It seems to be the simplest, most unpretentious foods that are the the ones we crave, like a peanut butter and jelly sandwich. My favorite rendition is with crunchy peanut butter and sweet strawberry jam - or maybe orange marmalade when I'm feeling daring - on toasted, hearty wheat bread.
I really don't care for peanut butter and jelly sandwiches at all if the bread isn't toasted. The peanut butter and jam melts into the hot bread, spilling out with each bite, and I can't imagine a more familiar comfort food.
I save every dollop of leftover buttercream I don't use after frosting a cake, freezing it in bags until an occasion presents itself where I might want a little buttercream without the effort of whipping up an entire batch. There seems to be an over-abundance of lemon buttercream in our freezer at the moment, although I'm not sure why, but it will be a good excuse to make something lemony soon, I think. However, it was the leftover strawberry rhubarb buttercream from last week's cake that caught my attention.
It snowed all weekend - almost non-stop from Friday through Sunday night - and so, I made cookies. There's no better occasion than an almost-blizzard to warm up the kitchen with pans of freshly baked cookies. Cookies brighten up the grayest of days.
The peanut butter cookies were perfectly chewy, some filled with a little dark chocolate buttercream, which were delicious, to be sure. But my favorites were the ones reminiscent of a peanut butter and jelly sandwich. I topped swirls of strawberry rhubarb buttercream with a spoonful of tart raspberry jam, just using what I could find in the fridge, and the result was absolute perfection. I think an orange buttercream paired with the raspberry jam would be fantastic, too. Or maple buttercream with orange marmalade - how delicious would that be? Or maybe honey and bourbon. I want to try all the flavors.

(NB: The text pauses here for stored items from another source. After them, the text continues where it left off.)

blankName (saracardoso/Metabolic_Models): Fatty acid activation (cytosolic)
Organism: Homo sapiens
67 reactions and 17 genes.

- AMP + butyryl-CoA + PPi ⇌ ATP + butyrate + CoA in the cytosol. MAR00156 (EC 6.2.1.2), encoded by ACSM3 or ACSM2B or ACSM1 or ACSM5 or ACSM2A or ACSM4. KEGG R01176; MetaNetX MNXR106508.
- AMP + pentanoyl-CoA + PPi ⇌ ATP + CoA + valeric acid in the cytosol. MAR00165 (EC 6.2.1.2), encoded by ACSM3 or ACSM2B or ACSM1 or ACSM5 or ACSM2A or ACSM4.
- AMP + hexanoyl-CoA + PPi ⇌ ATP + CoA + hexanoic acid in the cytosol. MAR00168 (EC 6.2.1.2), encoded by ACSM3 or ACSM2B or ACSM1 or ACSM5 or ACSM2A or ACSM4.
- AMP + heptanoyl-CoA + PPi → ATP + CoA + heptylic acid in the cytosol. MAR00171 (EC 6.2.1.2), encoded by ACSM3 or ACSM2B or ACSM1 or ACSM5 or ACSM2A or ACSM4. Closed in the default model.
- AMP + octanoyl-CoA + PPi ⇌ ATP + CoA + octanoic acid in the cytosol. MAR00174 (EC 6.2.1.2), encoded by ACSM3 or ACSM2B or ACSM1 or ACSM5 or ACSM2A or ACSM4.
- AMP + nonanoyl-CoA + PPi → ATP + CoA + nonanoic acid in the cytosol. MAR00177 (EC 6.2.1.2), encoded by ACSM3 or ACSM2B or ACSM1 or ACSM5 or ACSM2A or ACSM4. Closed in the default model.
- AMP + decanoyl-CoA + PPi ⇌ ATP + CoA + decanoic acid in the cytosol. MAR00180 (EC 6.2.1.2), encoded by ACSM3 or ACSM2B or ACSM1 or ACSM5 or ACSM2A or ACSM4.
- AMP + PPi + undecanoyl-CoA → ATP + CoA + undecylic acid in the cytosol. MAR00184 (EC 6.2.1.2), encoded by ACSM3 or ACSM2B or ACSM1 or ACSM5 or ACSM2A or ACSM4. Closed in the default model.
- AMP + lauroyl-CoA + PPi ⇌ ATP + CoA + lauric acid in the cytosol. MAR00188 (EC 6.2.1.3), encoded by ACSL4 or ACSBG1 or ACSL3 or ACSBG2 or SLC27A2 or ACSL1 or ACSL6 or ACSL5 or MEIKIN.
- AMP + PPi + tridecanoyl-CoA ⇌ ATP + CoA + tridecylic acid in the cytosol. MAR00192 (EC 6.2.1.3), encoded by ACSL4 or ACSBG1 or ACSL3 or ACSBG2 or SLC27A2 or ACSL1 or ACSL6 or ACSL5 or MEIKIN.
- AMP + myristoyl-CoA + PPi ⇌ ATP + CoA + myristic acid in the cytosol. MAR00196 (EC 6.2.1.3), encoded by ACSL4 or ACSBG1 or ACSL3 or ACSBG2 or SLC27A2 or ACSL1 or ACSL6 or ACSL5 or MEIKIN. MetaNetX MNXR99145.
- (9E)-tetradecenoic acid + ATP + CoA ⇌ (9E)-tetradecenoyl-CoA + AMP + PPi in the cytosol. MAR00200 (EC 6.2.1.3), encoded by ACSL4 or ACSBG1 or ACSL3 or ACSBG2 or SLC27A2 or ACSL1 or ACSL6 or ACSL5 or MEIKIN.
- (7Z)-tetradecenoic acid + ATP + CoA ⇌ (7Z)-tetradecenoyl-CoA + AMP + PPi in the cytosol. MAR00204 (EC 6.2.1.3), encoded by ACSL4 or ACSBG1 or ACSL3 or ACSBG2 or SLC27A2 or ACSL1 or ACSL6 or ACSL5 or MEIKIN.
- 5-tetradecenoyl-CoA + AMP + PPi ⇌ ATP + CoA + physeteric acid in the cytosol. MAR00209 (EC 6.2.1.3), encoded by ACSL4 or ACSBG1 or ACSL3 or ACSBG2 or SLC27A2 or ACSL1 or ACSL6 or ACSL5 or MEIKIN.
- AMP + pentadecanoyl-CoA + PPi ⇌ ATP + CoA + pentadecylic acid in the cytosol. MAR00213 (EC 6.2.1.3), encoded by ACSL4 or ACSBG1 or ACSL3 or ACSBG2 or SLC27A2 or ACSL1 or ACSL6 or ACSL5 or MEIKIN. MetaNetX MNXR99150.
- AMP + palmitoyl-CoA + PPi ⇌ ATP + CoA + palmitate in the cytosol. MAR00217 (EC 6.2.1.3), encoded by ACSL4 or ACSBG1 or ACSL3 or ACSBG2 or SLC27A2 or ACSL1 or ACSL6 or ACSL5 or MEIKIN. PMID 8584017, 10548543, 17379924, 17681178, 10548543. KEGG R01280; MetaNetX MNXR99153.
- AMP + palmitoleoyl-CoA + PPi ⇌ ATP + CoA + palmitolate in the cytosol. MAR00226 (EC 6.2.1.3), encoded by ACSL4 or ACSBG1 or ACSL3 or ACSBG2 or SLC27A2 or ACSL1 or ACSL6 or ACSL5 or MEIKIN. PMID 8584017, 9784915, 10479480.
- 7-hexadecenoyl-CoA + AMP + PPi ⇌ 7-palmitoleic acid + ATP + CoA in the cytosol. MAR00233 (EC 6.2.1.3), encoded by ACSL4 or ACSBG1 or ACSL3 or ACSBG2 or SLC27A2 or ACSL1 or ACSL6 or ACSL5 or MEIKIN.
- AMP + heptadecanoyl-CoA + PPi ⇌ ATP + CoA + margaric acid in the cytosol. MAR00237 (EC 6.2.1.3), encoded by ACSL4 or ACSBG1 or ACSL3 or ACSBG2 or SLC27A2 or ACSL1 or ACSL6 or ACSL5 or MEIKIN.
- (10Z)-heptadecenoic acid + ATP + CoA ⇌ (10Z)-heptadecenoyl-CoA + AMP + PPi in the cytosol. MAR00241 (EC 6.2.1.3), encoded by ACSL4 or ACSBG1 or ACSL3 or ACSBG2 or SLC27A2 or ACSL1 or ACSL6 or ACSL5 or MEIKIN.
- 9-heptadecenoyl-CoA + AMP + PPi ⇌ 9-heptadecylenic acid + ATP + CoA in the cytosol. MAR00245 (EC 6.2.1.3), encoded by ACSL4 or ACSBG1 or ACSL3 or ACSBG2 or SLC27A2 or ACSL1 or ACSL6 or ACSL5 or MEIKIN.
- AMP + PPi + stearoyl-CoA ⇌ ATP + CoA + stearate in the cytosol. MAR00249 (EC 6.2.1.3), encoded by ACSL4 or ACSBG1 or ACOT2 or ACSL3 or ACSBG2 or SLC27A2 or ACSL1 or ACSL6 or ACOT4 or ACSL5 or MEIKIN. PMID 8584017.
- (13Z)-octadecenoic acid + ATP + CoA ⇌ (13Z)-octadecenoyl-CoA + AMP + PPi in the cytosol. MAR00255 (EC 6.2.1.3), encoded by ACSL4 or ACSBG1 or ACSL3 or ACSBG2 or SLC27A2 or ACSL1 or ACSL6 or ACSL5 or MEIKIN.
- (13Z)-octadecenoyl-CoA + AMP + PPi ⇌ (7Z)-octadecenoic acid + ATP + CoA in the cytosol. MAR00271 (EC 6.2.1.3), encoded by ACSL4 or ACSBG1 or ACSL3 or ACSBG2 or SLC27A2 or ACSL1 or ACSL6 or ACSL5 or MEIKIN.
- AMP + cis-vaccenoyl-CoA + PPi ⇌ ATP + cis-vaccenic acid + CoA in the cytosol. MAR00259 (EC 6.2.1.3), encoded by ACSL4 or ACSBG1 or ACSL3 or ACSBG2 or SLC27A2 or ACSL1 or ACSL6 or ACSL5 or MEIKIN.
- ATP + CoA + oleate → AMP + oleoyl-CoA + PPi in the cytosol. MAR00263 (EC 6.2.1.3), encoded by ACSL4 or ACSBG1 or ACSL3 or ACSBG2 or SLC27A2 or ACSL1 or ACSL6 or ACSL5 or MEIKIN. PMID 8584017. MetaNetX MNXR99168.
- (9E)-octadecenoyl-CoA + AMP + PPi ⇌ ATP + CoA + elaidate in the cytosol. MAR00267 (EC 6.2.1.3), encoded by ACSL4 or ACSBG1 or ACSL3 or ACSBG2 or SLC27A2 or ACSL1 or ACSL6 or ACSL5 or MEIKIN.
- (6Z,9Z)-octadecadienoic acid + ATP + CoA ⇌ (6Z,9Z)-octadecadienoyl-CoA + AMP + PPi in the cytosol. MAR00275 (EC 6.2.1.3), encoded by ACSL4 or ACSBG1 or ACSL3 or ACSBG2 or SLC27A2 or ACSL1 or ACSL6 or ACSL5 or MEIKIN.
- AMP + nonadecanoyl-CoA + PPi ⇌ ATP + CoA + nonadecylic acid in the cytosol. MAR00279 (EC 6.2.1.3), encoded by ACSL4 or ACSBG1 or ACSL3 or ACSBG2 or SLC27A2 or ACSL1 or ACSL6 or ACSL5 or MEIKIN.
- AMP + eicosanoyl-CoA + PPi ⇌ ATP + CoA + eicosanoate in the cytosol. MAR00283 (EC 6.2.1.3), encoded by ACSL4 or ACSBG1 or ACSL3 or ACSBG2 or SLC27A2 or ACSL1 or ACSL6 or ACSL5 or MEIKIN. Rhea 46211, 46208; MetaNetX MNXR99181.
- (13Z)-eicosenoic acid + ATP + CoA ⇌ (13Z)-eicosenoyl-CoA + AMP + PPi in the cytosol. MAR00289 (EC 6.2.1.3), encoded by ACSL4 or ACSBG1 or ACSL3 or ACSBG2 or SLC27A2 or ACSL1 or ACSL6 or ACSL5 or MEIKIN.
- (11Z)-eicosenoyl-CoA + AMP + PPi ⇌ ATP + cis-gondoic acid + CoA in the cytosol. MAR00293 (EC 6.2.1.3), encoded by ACSL4 or ACSBG1 or ACSL3 or ACSBG2 or SLC27A2 or ACSL1 or ACSL6 or ACSL5 or MEIKIN.
- 9-eicosenoic acid + ATP + CoA ⇌ 9-eicosenoyl-CoA + AMP + PPi in the cytosol. MAR00297 (EC 6.2.1.3), encoded by ACSL4 or ACSBG1 or ACSL3 or ACSBG2 or SLC27A2 or ACSL1 or ACSL6 or ACSL5 or MEIKIN.
- (8Z,11Z)-eicosadienoyl-CoA + AMP + PPi ⇌ 8,11-eicosadienoic acid + ATP + CoA in the cytosol. MAR00301 (EC 6.2.1.3), encoded by ACSL4 or ACSBG1 or ACSL3 or ACSBG2 or SLC27A2 or ACSL1 or ACSL6 or ACSL5 or MEIKIN.
- (5Z,8Z,11Z)-eicosatrienoyl-CoA + AMP + PPi ⇌ ATP + CoA + mead acid in the cytosol. MAR00305 (EC 6.2.1.3), encoded by ACSL4 or ACSBG1 or ACSL3 or ACSBG2 or SLC27A2 or ACSL1 or ACSL6 or ACSL5 or MEIKIN.
- AMP + heneicosanoyl-CoA + PPi ⇌ ATP + CoA + henicosanoic acid in the cytosol. MAR00309 (EC 6.2.1.3), encoded by ACSL4 or ACSBG1 or ACSL3 or ACSBG2 or SLC27A2 or ACSL1 or ACSL6 or ACSL5 or MEIKIN.
- AMP + docosanoyl-CoA + PPi ⇌ ATP + behenic acid + CoA in the cytosol. MAR00313 (EC 6.2.1.3), encoded by ACSL4 or ACSBG1 or ACSL3 or ACSBG2 or SLC27A2 or ACSL1 or ACSL6 or ACSL5 or MEIKIN.
- (13Z)-docosenoyl-CoA + AMP + PPi ⇌ ATP + cis-erucic acid + CoA in the cytosol. MAR00319 (EC 6.2.1.3), encoded by ACSL4 or ACSBG1 or ACSL3 or ACSBG2 or SLC27A2 or ACSL1 or ACSL6 or ACSL5 or MEIKIN.
- (11Z)-docosenoyl-CoA + AMP + PPi ⇌ ATP + cis-cetoleic acid + CoA in the cytosol. MAR00323 (EC 6.2.1.3), encoded by ACSL4 or ACSBG1 or ACSL3 or ACSBG2 or SLC27A2 or ACSL1 or ACSL6 or ACSL5 or MEIKIN.
- AMP + PPi + tricosanoyl-CoA ⇌ ATP + CoA + tricosanoic acid in the cytosol. MAR00327 (EC 6.2.1.3), encoded by ACSL4 or ACSBG1 or ACSL3 or ACSBG2 or SLC27A2 or ACSL1 or ACSL6 or ACSL5 or MEIKIN.
- AMP + PPi + tetracosanoyl-CoA ⇌ ATP + CoA + lignocerate in the cytosol. MAR00331 (EC 6.2.1.3), encoded by ACSL4 or ACSBG1 or ACSL3 or ACSBG2 or SLC27A2 or ACSL1 or ACSL6 or ACSL5 or MEIKIN.
- (15Z)-tetracosenoyl-CoA + AMP + PPi ⇌ ATP + CoA + nervonic acid in the cytosol. MAR00337 (EC 6.2.1.3), encoded by ACSL4 or ACSBG1 or ACSL3 or ACSBG2 or SLC27A2 or ACSL1 or ACSL6 or ACSL5 or MEIKIN.
- AMP + hexacosanoyl-CoA + PPi ⇌ ATP + cerotic acid + CoA in the cytosol. MAR00341 (EC 6.2.1.3), encoded by ACSL4 or ACSBG1 or ACSL3 or ACSBG2 or SLC27A2 or ACSL1 or ACSL6 or ACSL5 or MEIKIN.
- AMP + hexacosenoyl-CoA + PPi ⇌ ATP + CoA + ximenic acid in the cytosol. MAR00345 (EC 6.2.1.3), encoded by ACSL4 or ACSBG1 or ACSL3 or ACSBG2 or SLC27A2 or ACSL1 or ACSL6 or ACSL5 or MEIKIN.
- AMP + linolenoyl-CoA + PPi ⇌ ATP + CoA + linolenate in the cytosol. MAR00349 (EC 6.2.1.3), encoded by ACSL4 or ACSBG1 or ACSL3 or ACSBG2 or SLC27A2 or ACSL1 or ACSL6 or ACSL5 or MEIKIN.
- (6Z,9Z,12Z,15Z)-octadecatetraenoyl-CoA + AMP + PPi ⇌ ATP + CoA + stearidonic acid in the cytosol. MAR00353 (EC 6.2.1.3), encoded by ACSL4 or ACSBG1 or ACSL3 or ACSBG2 or SLC27A2 or ACSL1 or ACSL6 or ACSL5 or MEIKIN.
- (8Z,11Z,14Z,17Z)-eicosatetraenoyl-CoA + AMP + PPi ⇌ ATP + CoA + omega-3-arachidonic acid in the cytosol. MAR00357 (EC 6.2.1.3), encoded by ACSL4 or ACSBG1 or ACSL3 or ACSBG2 or SLC27A2 or ACSL1 or ACSL6 or ACSL5 or MEIKIN.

I contemplated adding a spoonful of lemon curd on top of the dark chocolate buttercream, but in the end, decided against it, which I immediately regretted. I think it would have been amazing.
Peanut Butter Cookie Sandwiches
Baker's Note: The type of peanut butter you use, and the chilling of the dough, will affect the final result of the cookies. Note that in this previous recipe, I used an oil-based, not-all-natural peanut butter, as well as froze the cookie balls before baking - this resulted in puffier looking cookies, an appearance I prefer.
However, in today's recipe, I used an all-natural peanut butter (just ground peanuts), and did not freeze the cookies, which resulted in flatter cookies - I didn't actually mind this since I was making them into sandwiches.
The choice is up to you!
- 1/2 cup unsalted butter, room temperature
- 1/2 cup light brown sugar
- 1/2 cup granulated sugar
- 1/2 cup creamy peanut butter (see note above)
- 1 egg
- 1 teaspoon vanilla
- 1 3/4 cups all-purpose flour
- 1 teaspoon baking soda
- 1/2 teaspoon salt
- 2 tablespoons milk
- buttercream and jam, any flavors
In a separate bowl, combine the flour, baking soda and salt. Add by spoonfuls with the mixer on low, then add the milk to moisten the dough. Refrigerate for one hour.
Preheat the oven to 375. Roll the dough into rounded spoonfuls, place two inches apart on a parchment-lined baking sheet and flatten the dough balls slightly with your hand. Bake for 8 minutes, until light golden brown. Cool for 1 minute on the baking sheet, then transfer to a wire rack to cool completely.
Fill the cooled cookies with your choice of buttercream and jam. These are delicious kept chilled in the refrigerator!
Yields about 2 dozen cookie sandwiches.